**WORK ITEM**: Find all lines in the listing that include the word "acid", then copy them.

**DATA EXTRACTS**:
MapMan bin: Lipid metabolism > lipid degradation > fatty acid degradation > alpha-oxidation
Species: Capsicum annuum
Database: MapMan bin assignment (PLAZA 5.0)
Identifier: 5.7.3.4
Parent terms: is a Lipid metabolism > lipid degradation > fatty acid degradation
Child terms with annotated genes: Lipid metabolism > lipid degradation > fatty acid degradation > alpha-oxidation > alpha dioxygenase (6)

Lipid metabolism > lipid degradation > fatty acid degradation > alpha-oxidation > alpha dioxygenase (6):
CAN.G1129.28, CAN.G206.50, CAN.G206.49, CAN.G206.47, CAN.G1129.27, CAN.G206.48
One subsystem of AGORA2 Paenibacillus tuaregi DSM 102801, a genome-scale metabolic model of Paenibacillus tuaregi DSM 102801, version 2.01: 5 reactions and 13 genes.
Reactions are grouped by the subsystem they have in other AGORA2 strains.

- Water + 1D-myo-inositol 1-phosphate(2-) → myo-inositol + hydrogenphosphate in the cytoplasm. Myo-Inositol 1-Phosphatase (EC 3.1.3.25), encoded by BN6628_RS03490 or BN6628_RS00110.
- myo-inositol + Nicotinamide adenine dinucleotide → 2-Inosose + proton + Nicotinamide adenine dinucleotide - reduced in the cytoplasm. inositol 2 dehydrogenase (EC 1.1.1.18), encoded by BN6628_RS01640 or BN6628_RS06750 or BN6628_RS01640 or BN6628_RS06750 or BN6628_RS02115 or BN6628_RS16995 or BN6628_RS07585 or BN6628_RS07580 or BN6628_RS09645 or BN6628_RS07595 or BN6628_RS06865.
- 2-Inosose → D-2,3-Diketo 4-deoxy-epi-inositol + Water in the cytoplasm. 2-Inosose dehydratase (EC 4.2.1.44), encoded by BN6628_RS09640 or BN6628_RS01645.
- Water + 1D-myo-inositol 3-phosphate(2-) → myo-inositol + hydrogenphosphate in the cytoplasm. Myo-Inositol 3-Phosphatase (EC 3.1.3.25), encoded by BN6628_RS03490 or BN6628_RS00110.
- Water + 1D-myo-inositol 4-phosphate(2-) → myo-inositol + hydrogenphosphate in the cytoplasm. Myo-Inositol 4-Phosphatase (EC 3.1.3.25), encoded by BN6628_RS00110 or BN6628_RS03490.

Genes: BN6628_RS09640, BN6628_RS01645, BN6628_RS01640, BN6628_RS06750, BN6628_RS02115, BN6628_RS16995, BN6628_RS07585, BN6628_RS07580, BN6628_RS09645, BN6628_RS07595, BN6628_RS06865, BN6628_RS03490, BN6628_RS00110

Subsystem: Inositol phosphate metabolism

**TASK OUTPUT**:
MapMan bin: Lipid metabolism > lipid degradation > fatty acid degradation > alpha-oxidation
Parent terms: is a Lipid metabolism > lipid degradation > fatty acid degradation
Child terms with annotated genes: Lipid metabolism > lipid degradation > fatty acid degradation > alpha-oxidation > alpha dioxygenase (6)
Lipid metabolism > lipid degradation > fatty acid degradation > alpha-oxidation > alpha dioxygenase (6):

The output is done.